Slc6a15, Slc6a17, Slc6a2, Slc6a20b, Slc6a4, Slc7a11, Slc7a2, Slc7a6, Slc8a1, Slc9a4, Slc9a6, SLCO1B1, SLCO1B3, Slmap, Smad2, Smad3, Smad4, Smad5, Smap2, Smarca2, Smc1a, Smc1b, Smcr8, Smg1, Smg5,
Smg6, Smim15, Smyd2, Snap23, Snap25, Snapc1, Snca, Snip1, Snn, Snrnp48, Snx18, Socs4, Sorbs1, Sorcs1, Sorcs3, Sorl1, Sos1, Sostdc1, Sowaha, Sox12, Sox13, Sox17, Sp3, Spart, Spata46,
Spata6, Spata6l, Spdya, Specc1, Spef2, Spin1, Spire1, Spock3, Spon1, Spred1, Spred2, Sprr1a, Sprr2b, Sprr2e, Sprr2f, Spry3, Sptssb, Srd5a2, Srek1, Srgap1, Srl, Srp72, Srpk1, Srpk2, Sspn,
Sstr1, St13, St18, ST20-MTHFS, St3gal1, St6gal2, St8sia1, St8sia2, St8sia4, Stam, Stard13, Stau1, Stc1, Steap2, Steap4, Stim1, Stimate, Stk3, Stk32b, Stk38, Stk4, Stmn2, Stn1, Stoml3, Strbp,
Stx11, Stx1b, Stx3, Stxbp1, Stxbp5, Stxbp5l, Sulf1, Sulf2, Susd5, Susd6, Sv2b, Svop, Syngr1, Synj1, Synj2bp, Syt10, Syt12, Syt13, Syt2, Syt9, Szrd1, Tab2, Tab3, Tac1, Tada2b,
Taf11, Taf5l, Taf7, Tagap, Tanc2, Tank, Taok1, Taok2, Tapt1, Tatdn2, Tbc1d9, Tbl1x, Tbl1xr1, Tcaim, Tcea3, Tdrd1, Polk, Tent5c, Tet3, Tfdp2, Tgfb2, Tgfbi, Tgfbrap1, Thap6, Thbd,
Thrb, Thtpa, Thy1, Timm22, Timm23, Timm8a1, Tiparp, Tirap, Tk2, Tlcd4, Tlcd5, Tldc2, Tle3, Tm4sf4, Tmc1, Tmed5, Tmeff1, Tmem106b, Tmem120b, Tmem121b, Tmem132b, Tmem135, Tmem174, Tmem215, Tmem220,
Tmem236, Tmem26, Tmem260, Tmem268, Tmem33, Tmem35b, Tmem59, Tmem86b, Tmem9, Tmem91, Tmem92, Tmem94, Tmf1, Tmod2, Tmpo, Tmprss11b, TMSB15B, Tmtc4, Tnfrsf19, Tnfsf15, Tnfsf4, Tnn, Tnni1, Tnrc6b, Tor2a,
Tox, Tox3, Tpd52l2, TPD52L3, Tpp2, Tppp, Tpr, Tprg1, Tra2a, TRABD2A, Traf6, Trappc1, Trappc10, Trhde, Trim35, Trim37, Trim59, Trim7, Trip13, Trmt10a, Trmt2b, Trmt9b, Trp53inp1, Trpm3, Tspan11,
Tspan18, Tspan7, Ttc33, Ttc39b, Ttc9, Ttll3, Tulp4, Tut7, TVP23C-CDRT4, Txlna, Txndc15, Txndc9, Tyw2, Uba6, Ube2d2a, Ube2d4, Ube2g1, Ube2k, Ube2ql1, Ube2w, Ubn2, Ubxn4, Uchl5, Uggt1, Uhmk1,
Umodl1, Unc119b, Unc13a, Unc5c, Upk1b, Uqcc1, Uqcrq, Ush1g, Usp27x, Usp31, Usp37, Usp49, Usp53, Usp9x, Utp15, Utp25, Utp3, Vamp4, Vamp7, Vangl1, Vcf1, Vdac1, Vezf1, Vgll3, Vhl,
Vipr1, Vipr2, Vma21, Vps13c, Vps26c, Vps37a, Vps53, Vsx1, Wac, Wasf2, Wipf3, Wnt16, Wrnip1, Wwc2, Xiap, Xkr8, Xpo5, Xpr1, Yaf2, Yap1, Yes1, Yod1, Ypel2, Ypel5, Ywhag,
Ywhaz, Zbed4, Zbtb11, Zbtb33, Zbtb37, Zbtb41, Zbtb44, Zbtb46, Zbtb47, Zc3h12c, Zc3h3, Zc3h4, Zcchc14, Zcchc9, Zdhhc17, Zdhhc3, Zdhhc7, Zeb2, Zfand1, Zfand5, Zfp14, Zfp24, Zfp276, Zfp30, Zfp319,
Zfp322a, Zfp326, Zfp382, Zfp46, Zfp512b, Zfp532, Zfp541, Zfp608, Zfp639, Zfp652, Zfp655, Zfp691, Zfp711, Zfp800, Zfp91, Zfr2, Zfyve1, Zfyve27, Zfyve9, Zic1, Zic4, Zkscan1, Zkscan3, Zkscan8, Zmat3,
Zmat4, Zmym2, Zmym4, ZNF248, ZNF35, ZNF449, ZNF544, ZNF644, ZNF648, Zpld1, Zscan26, Zswim7, Zxdb, Zxdc, Zzef1

Set: mmu-miR-468
Organism: Homo sapiens
Source: Enrichr library Enrichr Users Contributed Lists 2020
Set type: gene lists contributed by users
Resource: https://maayanlab.cloud/Enrichr

Genes (287):
ABCA13, ABCA2, ABHD3, ABLIM1, ABTB2, ACACB, ACAD8, ACADSB, ADAMTS3, ADCYAP1, AFF3, AGPAT2, AKAP6, ALDH1A3, ALDH1L1, AQP5, ARHGEF26, ARHGEF6, ARL5A, ASRGL1, ATP1B1, ATP2A3, ATP6V1B1, AUTS2, B4GALT6,
BCKDHB, BCL2, BMPR1B, BSPRY, CACNB4, CBR3, CCSAP, CDH2, CHCHD10, CHRFAM7A, CHRNA10, CHRNA7, CISH, CKB, CKMT2, CLCNKA, CLCNKB, CLDN23, CLMN, CLYBL, CMAHP, CNBD2, CNTN6, COX7A1, CPT1A,
CRISPLD1, CSN3, CTNND2, CX3CL1, CYGB, DAB2, DCHS1, DCLK2, DGKZ, DNASE1, DRC8, DRP2, ECI1, EFHD1, ELF5, ELOVL7, ENPP1, ENTPD2, ENTPD8, ERMP1, FA2H, FAHD2A, FAHD2B, FAM110C, FAM222A,
FAM3B, FAM3C, FAM50B, FBP1, FBXL16, FGF1, FGF13, FNDC5, FOXC1, FOXJ1, FRY, FZD8, GABARAPL1, GABARAPL3, GABRG1, GBA2, GDPD5, GK5, GLDC, GLRB, GPC4, GPR12, GRIN2C, GUCY1B2, GULP1,
HADHB, HBEGF, HIP1R, HRCT1, HSPB7, IGFBP5, IRS1, ITGA6, ITGB4, ITGBL1, KANK4, KAT2B, KCNAB1, KCNE1, KIF21A, KIT, KLHDC7A, KRT23, KRTAP5-10, KRTAP5-2, KRTAP5-4, KRTAP5-7, KRTAP5-8, LMF1, LPIN1,
LRP2, LTBP1, MCF2L, MEIS2, MERTK, MESP1, MET, MEX3B, MFSD6L, MMP15, MMP24, MOXD1, MRAS, MT3, NAAA, NALCN, NANOS1, NBEA, NBEAL2, NCMAP, NDRG2, NDRG4, NEB, NFIB, NHSL2,
NNT, NOS1AP, NOXA1, NQO1, NR2F1, NR3C2, NUDT4, NWD1, OR2A4, OR2A7, OTX1, P4HTM, PADI2, PANK1, PCDH18, PCDH7, PCDH9, PCDHB16, PDGFC, PDGFRA, PDK3, PGAM2, PHLDA1, PHLPP1, PHYHD1,
PIK3C2G, PLB1, PLCB1, PLCE1, PLCL1, POSTN, PPARGC1A, PPP1R12B, PRKD1, PRLR, PROCR, PRPS2, PRR15L, PRSS22, PRSS33, PTPRJ, PTPRZ1, PXDC1, PYGB, QPCT, RAB11FIP3, RAB36, RAB4A, RAMP1, RAP1GAP,
RASL12, RASSF6, RHOU, RILP, RNF152, ROGDI, ROPN1L, RPS6KA2, RRAD, S100A1, S100B, SAPCD2, SCGB3A1, SCIN, SCNN1A, SCUBE1, SEMA3D, SERTAD4, SH3BP4, SHISA2, SHISA4, SIRPA, SLC12A2, SLC25A4, SLC26A4,
SLC29A1, SLC4A8, SLC9A3, SMOC1, SORBS2, SORL1, SOX13, SOX6, SOX8, SPEF2, SRGAP2, SRGAP3, SRPK3, SSBP2, ST6GALNAC2, STK31, SUSD4, SYNGR3, SYT8, TAL2, TFCP2L1, TGFB2, TGFBR3, THBS1, TINAGL1,
TJP3, TLE4, TMEM130, TMEM45B, TMEM64, TMOD4, TMPRSS11E, TMPRSS2, TMT1A, TNFRSF21, TNFSF13B, TNNI2, TNS1, TP53INP2, TPPP, TPPP3, TPRN, TRIM50, TRPM6, TRPV4, TSTD1, TUBB2B, TUBB4A, UBE2D1, UMODL1,
VAX2, VIPR1, WIF1, XYLT1, ZAN, ZBTB47, ZDHHC23, ZFHX3, ZG16B, ZIC2, ZNF385B, ZNF385C

Gene set: CD49f hi FACS sorted breast cancer cells from TNBC PDX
****************
▶ BRIEF: Copy out all lines of the material above in which "Enrichr" occurs.

▶ TASK SOLUTION:
Source: Enrichr library Enrichr Users Contributed Lists 2020
Resource: https://maayanlab.cloud/Enrichr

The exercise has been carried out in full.